* Work to be completed *
Take each line in the entries below that holds "cytoplasm" and show it.

Stored records
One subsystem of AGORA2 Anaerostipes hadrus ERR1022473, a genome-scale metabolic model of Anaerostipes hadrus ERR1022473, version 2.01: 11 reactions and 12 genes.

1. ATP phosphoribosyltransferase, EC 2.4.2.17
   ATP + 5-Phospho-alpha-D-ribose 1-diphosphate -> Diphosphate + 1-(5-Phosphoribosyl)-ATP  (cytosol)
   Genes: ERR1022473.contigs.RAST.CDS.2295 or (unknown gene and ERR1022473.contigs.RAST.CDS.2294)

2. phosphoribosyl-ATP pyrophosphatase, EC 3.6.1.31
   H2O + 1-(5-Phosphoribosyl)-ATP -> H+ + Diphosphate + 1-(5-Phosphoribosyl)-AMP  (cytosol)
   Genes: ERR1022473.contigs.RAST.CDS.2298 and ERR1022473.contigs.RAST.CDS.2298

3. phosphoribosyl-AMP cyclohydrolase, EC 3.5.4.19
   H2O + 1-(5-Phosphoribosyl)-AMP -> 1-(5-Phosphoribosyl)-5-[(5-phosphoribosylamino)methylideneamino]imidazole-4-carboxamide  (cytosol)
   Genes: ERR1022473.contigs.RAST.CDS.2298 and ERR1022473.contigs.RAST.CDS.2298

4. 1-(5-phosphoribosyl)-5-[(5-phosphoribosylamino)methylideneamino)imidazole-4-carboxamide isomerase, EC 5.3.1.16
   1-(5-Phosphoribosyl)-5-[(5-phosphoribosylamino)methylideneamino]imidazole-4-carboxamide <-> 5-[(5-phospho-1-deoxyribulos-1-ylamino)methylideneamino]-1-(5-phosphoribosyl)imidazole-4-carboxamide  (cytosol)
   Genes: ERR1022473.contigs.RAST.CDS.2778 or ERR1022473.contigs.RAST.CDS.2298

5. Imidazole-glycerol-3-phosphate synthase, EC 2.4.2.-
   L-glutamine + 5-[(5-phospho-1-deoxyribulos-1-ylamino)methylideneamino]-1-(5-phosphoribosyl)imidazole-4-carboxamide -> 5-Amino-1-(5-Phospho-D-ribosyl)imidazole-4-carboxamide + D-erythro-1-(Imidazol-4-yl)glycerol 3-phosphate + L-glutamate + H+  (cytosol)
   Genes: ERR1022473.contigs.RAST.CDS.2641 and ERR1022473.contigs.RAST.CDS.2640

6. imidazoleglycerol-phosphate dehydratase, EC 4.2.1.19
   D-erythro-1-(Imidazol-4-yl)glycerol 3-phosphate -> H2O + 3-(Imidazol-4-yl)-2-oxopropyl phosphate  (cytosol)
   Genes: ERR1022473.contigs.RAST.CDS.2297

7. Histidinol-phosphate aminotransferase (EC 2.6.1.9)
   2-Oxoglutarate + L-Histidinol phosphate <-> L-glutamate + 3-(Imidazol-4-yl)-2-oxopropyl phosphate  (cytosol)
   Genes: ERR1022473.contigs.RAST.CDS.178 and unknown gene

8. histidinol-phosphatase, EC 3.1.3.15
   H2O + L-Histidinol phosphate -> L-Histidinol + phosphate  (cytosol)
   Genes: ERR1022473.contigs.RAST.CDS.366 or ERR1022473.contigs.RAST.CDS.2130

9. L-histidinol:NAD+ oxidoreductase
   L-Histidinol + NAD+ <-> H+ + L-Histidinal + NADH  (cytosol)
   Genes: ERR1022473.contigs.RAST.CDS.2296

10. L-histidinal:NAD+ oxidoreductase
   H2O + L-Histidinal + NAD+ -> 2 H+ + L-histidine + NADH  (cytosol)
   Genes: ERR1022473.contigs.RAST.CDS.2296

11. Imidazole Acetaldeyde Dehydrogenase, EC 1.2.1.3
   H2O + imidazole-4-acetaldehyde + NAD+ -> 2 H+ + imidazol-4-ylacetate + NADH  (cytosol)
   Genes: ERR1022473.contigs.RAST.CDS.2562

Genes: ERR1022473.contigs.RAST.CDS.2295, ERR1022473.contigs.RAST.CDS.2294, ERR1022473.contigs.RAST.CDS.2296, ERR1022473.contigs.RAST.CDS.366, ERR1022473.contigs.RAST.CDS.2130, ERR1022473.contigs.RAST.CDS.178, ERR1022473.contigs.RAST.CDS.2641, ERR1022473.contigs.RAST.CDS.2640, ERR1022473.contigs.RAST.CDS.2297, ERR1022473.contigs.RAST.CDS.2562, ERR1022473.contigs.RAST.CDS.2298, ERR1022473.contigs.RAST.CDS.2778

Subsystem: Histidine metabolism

==

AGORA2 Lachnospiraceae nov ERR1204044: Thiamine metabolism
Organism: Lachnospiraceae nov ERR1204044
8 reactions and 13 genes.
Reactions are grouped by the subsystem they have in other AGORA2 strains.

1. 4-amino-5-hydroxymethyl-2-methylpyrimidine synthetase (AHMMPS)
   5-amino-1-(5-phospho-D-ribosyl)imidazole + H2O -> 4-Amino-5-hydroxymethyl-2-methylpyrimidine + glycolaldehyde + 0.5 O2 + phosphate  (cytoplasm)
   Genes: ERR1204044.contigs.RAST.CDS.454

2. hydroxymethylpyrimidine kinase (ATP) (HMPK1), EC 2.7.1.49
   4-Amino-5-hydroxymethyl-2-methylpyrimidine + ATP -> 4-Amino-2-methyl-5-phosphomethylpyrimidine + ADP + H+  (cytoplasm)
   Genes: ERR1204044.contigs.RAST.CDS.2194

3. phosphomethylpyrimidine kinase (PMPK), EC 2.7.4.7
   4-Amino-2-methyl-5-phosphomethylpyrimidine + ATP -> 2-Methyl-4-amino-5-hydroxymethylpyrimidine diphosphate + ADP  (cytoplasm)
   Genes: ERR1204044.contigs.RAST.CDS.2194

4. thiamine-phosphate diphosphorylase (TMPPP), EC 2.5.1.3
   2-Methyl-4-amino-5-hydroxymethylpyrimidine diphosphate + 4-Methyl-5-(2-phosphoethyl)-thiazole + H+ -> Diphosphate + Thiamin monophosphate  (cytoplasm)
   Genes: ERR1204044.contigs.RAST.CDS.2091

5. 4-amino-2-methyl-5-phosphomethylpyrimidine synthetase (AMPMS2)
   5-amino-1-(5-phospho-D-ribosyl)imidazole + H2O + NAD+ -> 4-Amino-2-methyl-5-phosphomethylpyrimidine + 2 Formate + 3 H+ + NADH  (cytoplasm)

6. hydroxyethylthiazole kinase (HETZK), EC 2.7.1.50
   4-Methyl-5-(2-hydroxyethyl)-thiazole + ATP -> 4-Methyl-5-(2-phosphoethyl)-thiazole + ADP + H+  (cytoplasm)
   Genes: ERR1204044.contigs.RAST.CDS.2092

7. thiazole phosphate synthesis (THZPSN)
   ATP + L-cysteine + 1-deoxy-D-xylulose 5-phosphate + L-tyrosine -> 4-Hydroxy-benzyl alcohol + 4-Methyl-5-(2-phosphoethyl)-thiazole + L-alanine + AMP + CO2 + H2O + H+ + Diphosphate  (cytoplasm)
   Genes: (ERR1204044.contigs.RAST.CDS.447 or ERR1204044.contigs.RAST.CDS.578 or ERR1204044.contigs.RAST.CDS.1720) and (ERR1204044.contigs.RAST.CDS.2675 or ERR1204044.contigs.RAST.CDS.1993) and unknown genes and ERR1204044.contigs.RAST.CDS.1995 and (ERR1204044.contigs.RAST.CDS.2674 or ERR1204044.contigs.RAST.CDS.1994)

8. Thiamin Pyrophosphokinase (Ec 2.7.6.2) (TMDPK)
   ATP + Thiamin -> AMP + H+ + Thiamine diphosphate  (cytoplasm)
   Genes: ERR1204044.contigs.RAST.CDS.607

* Written response *
   5-amino-1-(5-phospho-D-ribosyl)imidazole + H2O -> 4-Amino-5-hydroxymethyl-2-methylpyrimidine + glycolaldehyde + 0.5 O2 + phosphate  (cytoplasm)
   4-Amino-5-hydroxymethyl-2-methylpyrimidine + ATP -> 4-Amino-2-methyl-5-phosphomethylpyrimidine + ADP + H+  (cytoplasm)
   4-Amino-2-methyl-5-phosphomethylpyrimidine + ATP -> 2-Methyl-4-amino-5-hydroxymethylpyrimidine diphosphate + ADP  (cytoplasm)
   2-Methyl-4-amino-5-hydroxymethylpyrimidine diphosphate + 4-Methyl-5-(2-phosphoethyl)-thiazole + H+ -> Diphosphate + Thiamin monophosphate  (cytoplasm)
   5-amino-1-(5-phospho-D-ribosyl)imidazole + H2O + NAD+ -> 4-Amino-2-methyl-5-phosphomethylpyrimidine + 2 Formate + 3 H+ + NADH  (cytoplasm)
   4-Methyl-5-(2-hydroxyethyl)-thiazole + ATP -> 4-Methyl-5-(2-phosphoethyl)-thiazole + ADP + H+  (cytoplasm)
   ATP + L-cysteine + 1-deoxy-D-xylulose 5-phosphate + L-tyrosine -> 4-Hydroxy-benzyl alcohol + 4-Methyl-5-(2-phosphoethyl)-thiazole + L-alanine + AMP + CO2 + H2O + H+ + Diphosphate  (cytoplasm)
   ATP + Thiamin -> AMP + H+ + Thiamine diphosphate  (cytoplasm)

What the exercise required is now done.